▶ [Directions]:
Lines in the listing below containing the string "placed" are to be identified and copied.

▶ [Data for analysis]:
****************
Pathway: Phenylalanine metabolism - Actinocatenispora sera
KEGG pathway aser00360
Organism: Actinocatenispora sera (Prokaryotes > Bacteria > Actinomycetota > Actinocatenispora)
Class: Metabolism > Amino acid metabolism

Phenylacetate degradation, phenylaxetate => acetyl-CoA/succinyl-CoA (module M00878, partly present):
1. Phenylacetic acid => Phenylacetyl-CoA. ATP + Phenylacetic acid + CoA <=> AMP + Diphosphate + Phenylacetyl-CoA (R02539, EC 6.2.1.30). Catalysed by phenylacetate-CoA ligase: Asera_60970.
2. Phenylacetyl-CoA => 2-(1,2-Epoxy-1,2-dihydrophenyl)acetyl-CoA. Phenylacetyl-CoA + Oxygen + NADPH + H+ <=> 2-(1,2-Epoxy-1,2-dihydrophenyl)acetyl-CoA + H2O + NADP+ (R09838, EC 1.14.13.149). Catalysed by ring-1,2-phenylacetyl-CoA epoxidase subunit PaaA: paaA_1 (Asera_19490), paaA_2 (Asera_19630); ring-1,2-phenylacetyl-CoA epoxidase subunit PaaB: paaB (Asera_19500); ring-1,2-phenylacetyl-CoA epoxidase subunit PaaC: paaC (Asera_19510); ring-1,2-phenylacetyl-CoA epoxidase subunit PaaD: paaD (Asera_19520); ring-1,2-phenylacetyl-CoA epoxidase subunit PaaE: paaE (Asera_19530).
3. 2-(1,2-Epoxy-1,2-dihydrophenyl)acetyl-CoA <=> 2-Oxepin-2(3H)-ylideneacetyl-CoA (R09837, EC 5.3.3.18). Catalysed by 2-(1,2-epoxy-1,2-dihydrophenyl)acetyl-CoA isomerase: paaG_1 (Asera_23490).
4. 2-Oxepin-2(3H)-ylideneacetyl-CoA => 3-Oxo-5,6-dehydrosuberyl-CoA semialdehyde. Reaction R09836. No gene of this genome is placed on this step.
5. 3-Oxo-5,6-dehydrosuberyl-CoA semialdehyde => 3-Oxo-5,6-dehydrosuberyl-CoA. Reaction R09820. No gene of this genome is placed on this step.
6. 3-Oxo-5,6-dehydrosuberyl-CoA => 5-Carboxy-2-pentenoyl-CoA. 3-Oxo-5,6-dehydrosuberyl-CoA + CoA <=> 5-Carboxy-2-pentenoyl-CoA + Acetyl-CoA (R09839, EC 2.3.1.223). Catalysed by 2-(1,2-epoxy-1,2-dihydrophenyl)acetyl-CoA isomerase: paaG_1.
7. 5-Carboxy-2-pentenoyl-CoA => (3S)-3-Hydroxyadipyl-CoA. 5-Carboxy-2-pentenoyl-CoA + H2O <=> (3S)-3-Hydroxyadipyl-CoA (R06942, EC 4.2.1.17). Catalysed by enoyl-CoA hydratase: Asera_53360.
8. (3S)-3-Hydroxyadipyl-CoA => 3-Oxoadipyl-CoA. (3S)-3-Hydroxyadipyl-CoA + NAD+ <=> 3-Oxoadipyl-CoA + NADH + H+ (R06941, EC 1.1.1.157). Catalysed by 3-hydroxybutyryl-CoA dehydrogenase: Asera_08960, Asera_39160, Asera_39480.
9. 3-Oxoadipyl-CoA => Succinyl-CoA. Reaction R00829. No gene of this genome is placed on this step.

Further reactions:
- trans-Cinnamate => cis-3-(3-Carboxyethenyl)-3,5-cyclohexadiene-1,2-diol. trans-Cinnamate + Oxygen + NADH + H+ <=> cis-3-(3-Carboxyethenyl)-3,5-cyclohexadiene-1,2-diol + NAD+ (R06783, EC 1.14.12.19). Catalysed by 3-phenylpropionate/trans-cinnamate dioxygenase ferredoxin reductase component: Asera_34480, Asera_57190; 3-phenylpropionate/trans-cinnamate dioxygenase ferredoxin component: Asera_48750.
- Phenylpropanoate => cis-3-(Carboxy-ethyl)-3,5-cyclo-hexadiene-1,2-diol. Phenylpropanoate + Oxygen + NADH + H+ <=> cis-3-(Carboxy-ethyl)-3,5-cyclo-hexadiene-1,2-diol + NAD+ (R06782, EC 1.14.12.19). Catalysed by 3-phenylpropionate/trans-cinnamate dioxygenase ferredoxin reductase component: Asera_34480, Asera_57190; 3-phenylpropionate/trans-cinnamate dioxygenase ferredoxin component: Asera_48750.
- Phenylpyruvate <=> L-Phenylalanine. L-Phenylalanine + 2-Oxoglutarate <=> Phenylpyruvate + L-Glutamate (R00694, EC 2.6.1.9). Catalysed by histidinol-phosphate aminotransferase: pat (Asera_19020), hisC (Asera_50020), Asera_55260.
- Phenylpyruvate => 2-Hydroxyphenylacetate. Phenylpyruvate + Oxygen <=> 2-Hydroxyphenylacetate + CO2 (R01372, EC 1.13.11.27). Catalysed by 4-hydroxyphenylpyruvate dioxygenase: Asera_19040.
- 2-Phenylacetamide => Phenylacetic acid. 2-Phenylacetamide + H2O <=> Phenylacetic acid + Ammonia (R02540, EC 3.5.1.4). Catalysed by amidase: amiB2 (Asera_01510), amiE_1 (Asera_24040), Asera_27430, Asera_31920.
- L-Phenylalanine => 2-Phenylacetamide. L-Phenylalanine + Oxygen <=> 2-Phenylacetamide + CO2 (R00698, EC 1.11.1.21). Catalysed by catalase-peroxidase: katG (Asera_42360).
****************
▶ [Task response]:
4. 2-Oxepin-2(3H)-ylideneacetyl-CoA => 3-Oxo-5,6-dehydrosuberyl-CoA semialdehyde. Reaction R09836. No gene of this genome is placed on this step.
5. 3-Oxo-5,6-dehydrosuberyl-CoA semialdehyde => 3-Oxo-5,6-dehydrosuberyl-CoA. Reaction R09820. No gene of this genome is placed on this step.
9. 3-Oxoadipyl-CoA => Succinyl-CoA. Reaction R00829. No gene of this genome is placed on this step.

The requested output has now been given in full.